Data supplied
* * * *

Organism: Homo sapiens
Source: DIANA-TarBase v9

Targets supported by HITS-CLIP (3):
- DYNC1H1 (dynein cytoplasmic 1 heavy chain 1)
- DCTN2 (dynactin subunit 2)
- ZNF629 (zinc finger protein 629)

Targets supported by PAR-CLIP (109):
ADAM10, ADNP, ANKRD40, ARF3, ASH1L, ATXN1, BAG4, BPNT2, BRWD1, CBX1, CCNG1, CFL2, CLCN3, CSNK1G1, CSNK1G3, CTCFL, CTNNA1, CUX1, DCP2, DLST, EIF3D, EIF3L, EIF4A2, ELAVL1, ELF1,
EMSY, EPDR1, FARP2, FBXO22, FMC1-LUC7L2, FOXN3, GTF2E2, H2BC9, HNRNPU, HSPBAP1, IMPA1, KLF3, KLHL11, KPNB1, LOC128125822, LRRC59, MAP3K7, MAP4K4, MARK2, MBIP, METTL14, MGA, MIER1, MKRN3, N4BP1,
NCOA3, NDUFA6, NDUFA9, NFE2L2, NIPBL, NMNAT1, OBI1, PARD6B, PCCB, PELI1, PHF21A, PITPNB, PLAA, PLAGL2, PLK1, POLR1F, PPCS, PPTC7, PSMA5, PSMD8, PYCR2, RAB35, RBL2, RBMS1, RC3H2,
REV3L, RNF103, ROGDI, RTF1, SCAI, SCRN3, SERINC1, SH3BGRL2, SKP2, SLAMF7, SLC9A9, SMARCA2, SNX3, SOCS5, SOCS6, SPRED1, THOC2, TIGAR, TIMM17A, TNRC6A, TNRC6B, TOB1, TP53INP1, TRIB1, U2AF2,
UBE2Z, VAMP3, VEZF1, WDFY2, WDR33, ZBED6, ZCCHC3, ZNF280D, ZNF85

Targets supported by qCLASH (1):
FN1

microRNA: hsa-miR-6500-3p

* * * *

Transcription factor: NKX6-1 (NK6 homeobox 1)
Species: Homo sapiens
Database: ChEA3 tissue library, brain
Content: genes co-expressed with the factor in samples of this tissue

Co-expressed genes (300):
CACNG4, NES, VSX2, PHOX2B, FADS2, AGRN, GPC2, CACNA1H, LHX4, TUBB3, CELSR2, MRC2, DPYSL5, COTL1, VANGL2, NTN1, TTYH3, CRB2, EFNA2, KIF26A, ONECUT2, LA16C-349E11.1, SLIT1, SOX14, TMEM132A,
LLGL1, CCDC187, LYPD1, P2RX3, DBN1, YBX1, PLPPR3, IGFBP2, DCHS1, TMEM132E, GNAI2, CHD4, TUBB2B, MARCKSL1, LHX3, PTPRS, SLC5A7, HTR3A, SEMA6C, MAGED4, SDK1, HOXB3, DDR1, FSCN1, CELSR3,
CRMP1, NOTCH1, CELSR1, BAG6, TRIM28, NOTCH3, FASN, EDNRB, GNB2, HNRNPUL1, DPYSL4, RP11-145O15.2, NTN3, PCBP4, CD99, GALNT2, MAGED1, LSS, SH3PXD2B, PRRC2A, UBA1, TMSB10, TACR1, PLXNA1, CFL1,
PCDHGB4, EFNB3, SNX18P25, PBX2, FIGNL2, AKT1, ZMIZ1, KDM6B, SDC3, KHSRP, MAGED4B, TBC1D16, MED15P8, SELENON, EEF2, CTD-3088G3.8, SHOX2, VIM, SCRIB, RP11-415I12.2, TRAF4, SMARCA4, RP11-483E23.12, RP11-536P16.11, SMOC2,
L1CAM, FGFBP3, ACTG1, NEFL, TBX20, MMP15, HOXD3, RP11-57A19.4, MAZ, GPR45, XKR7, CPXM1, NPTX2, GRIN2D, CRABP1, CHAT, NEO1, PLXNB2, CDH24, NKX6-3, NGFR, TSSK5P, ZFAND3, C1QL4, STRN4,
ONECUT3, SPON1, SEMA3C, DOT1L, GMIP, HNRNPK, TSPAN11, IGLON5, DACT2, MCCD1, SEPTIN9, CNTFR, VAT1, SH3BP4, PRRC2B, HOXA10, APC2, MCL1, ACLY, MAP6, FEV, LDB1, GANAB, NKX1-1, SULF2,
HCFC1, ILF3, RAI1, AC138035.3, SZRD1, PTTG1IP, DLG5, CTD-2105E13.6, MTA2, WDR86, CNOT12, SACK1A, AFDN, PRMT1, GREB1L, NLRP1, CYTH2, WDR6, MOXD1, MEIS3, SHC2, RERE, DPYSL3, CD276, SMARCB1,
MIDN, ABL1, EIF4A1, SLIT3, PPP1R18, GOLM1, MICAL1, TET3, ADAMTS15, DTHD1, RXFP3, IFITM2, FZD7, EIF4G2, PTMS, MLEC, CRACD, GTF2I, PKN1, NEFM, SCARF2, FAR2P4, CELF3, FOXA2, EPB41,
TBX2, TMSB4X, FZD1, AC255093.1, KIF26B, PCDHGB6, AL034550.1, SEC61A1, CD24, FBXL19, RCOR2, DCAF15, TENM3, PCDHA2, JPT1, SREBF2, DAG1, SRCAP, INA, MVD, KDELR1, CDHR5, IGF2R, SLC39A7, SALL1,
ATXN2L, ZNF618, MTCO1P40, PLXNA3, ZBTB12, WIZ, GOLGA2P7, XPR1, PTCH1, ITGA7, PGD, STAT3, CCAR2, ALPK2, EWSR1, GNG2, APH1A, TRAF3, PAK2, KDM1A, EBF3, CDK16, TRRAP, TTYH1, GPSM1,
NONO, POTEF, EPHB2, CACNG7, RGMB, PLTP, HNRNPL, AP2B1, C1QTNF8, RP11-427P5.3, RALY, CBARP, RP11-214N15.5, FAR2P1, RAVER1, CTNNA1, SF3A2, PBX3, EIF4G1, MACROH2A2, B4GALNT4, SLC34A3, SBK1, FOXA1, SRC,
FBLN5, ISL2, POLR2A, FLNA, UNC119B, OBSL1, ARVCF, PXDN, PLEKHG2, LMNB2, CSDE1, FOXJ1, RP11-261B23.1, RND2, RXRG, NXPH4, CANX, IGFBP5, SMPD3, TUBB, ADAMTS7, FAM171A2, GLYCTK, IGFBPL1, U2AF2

* * * *

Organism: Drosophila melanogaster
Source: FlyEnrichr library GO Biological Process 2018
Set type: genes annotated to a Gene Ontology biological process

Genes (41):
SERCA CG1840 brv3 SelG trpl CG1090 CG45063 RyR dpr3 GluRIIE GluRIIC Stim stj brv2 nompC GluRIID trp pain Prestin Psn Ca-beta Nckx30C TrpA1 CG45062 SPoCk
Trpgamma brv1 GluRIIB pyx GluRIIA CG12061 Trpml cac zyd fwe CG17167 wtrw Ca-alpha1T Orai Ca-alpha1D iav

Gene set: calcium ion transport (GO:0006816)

* * * *

Exercise
Search the data above and return each line in which "expressed" occurs.

Solution to this task
Content: genes co-expressed with the factor in samples of this tissue
Co-expressed genes (300):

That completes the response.